At Lady Molly's - Anthony Powell [39]
While indulging in these rather banal reflections, I became aware that the two sisters had begun to quarrel. I had not heard the beginning of the conversation that had led to this discord, but it seemed to be concerned with their respective visits that summer to Thrubworth, their brother’s house.
‘As you know, Erry always makes these difficulties,’ Frederica was saying. ‘It is not that I myself particularly want to go there and live in ghastly discomfort for several weeks and feel frightfully depressed at seeing the place fall to pieces. I would much rather go to the seaside or abroad. But it is nice for the children to see the house, and they enjoy going down to talk to the people at the farm, and all that sort of thing. So if you are determined to go at just that moment—’
‘All right, then,’ said Norah, smiling and showing her teeth like an angry little vixen, ‘I won’t go. Nothing easier. I don’t particularly want to go to the bloody place either, but it is my home, I suppose. Some people might think that ought to be taken into consideration. I was born there. I can’t say I’ve had many happy moments there, it’s true, but I like walking by myself in the woods—and I have plenty of other ways of amusing myself there without bothering either you or Erry or anyone else.’
Eleanor caught my eye with a look to be interpreted as indicating that high words of this kind were not unexpected in the circumstances, but that we should try to quell them. However, before dissension could develop further, it was cut short abruptly by the door of the room opening. A small, gnarled, dumpy, middle-aged woman stood on the threshold. She wore horn-rimmed spectacles and her short legs were enclosed, like Eleanor’s, in blue flannel trousers—somewhat shrunk, for her largely developed thighs seemed to strain their seams—into the pockets of which her hands were deeply plunged.
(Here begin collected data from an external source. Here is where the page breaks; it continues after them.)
Organism: Physcomitrium patens
Source: MapMan bin assignment (PLAZA 5.0)

Genes assigned to this bin (11):
LOC112275907 LOC112282636 LOC112283600 LOC112284466 LOC112284539 LOC112285367 LOC112288245 LOC112288705 Pp3c19_8640 Pp3c23_15270 Pp3c7_112

MapMan bin: Lipid metabolism > lipid trafficking > endoplasmic reticulum-plastid lipid transfer > phospholipid transverse translocation > ALA-ALIS flippase complex > P4-type ATPase component ALA
Identifier: 5.8.2.1.1.1
Parent terms: is a Lipid metabolism > lipid trafficking > endoplasmic reticulum-plastid lipid transfer > phospholipid transverse translocation > ALA-ALIS flippase complex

‘Why, hullo, Hopkins,’ said Norah Tolland, her face suddenly clearing, and showing, for the first time since I had been in the room, some signs of pleasure. ‘What can we do for you?’
‘Hullo, girls,’ said the woman at the door.
She made no attempt to reply to Norah’s question, continuing to gaze round the room, grinning broadly, but advancing no farther beyond the threshold. She gave the impression of someone doing a turn on the stage.
‘If you take to leaving your front door on the latch,’ she said at last, ‘you’ll find a man will walk in one of these days, and then where will you be, I should like to know? By Jove, I see a man has walked in already. Well, well, well, never mind. There are a lot of them about, so I suppose you can’t keep them out all the time. What I came up for, dear, was to borrow an egg, if you’ve got such a thing. Laid one lately, either of you?’
Norah Tolland laughed.
‘This is my sister, Lady Frederica Budd,’ she said. ‘And Mr.—’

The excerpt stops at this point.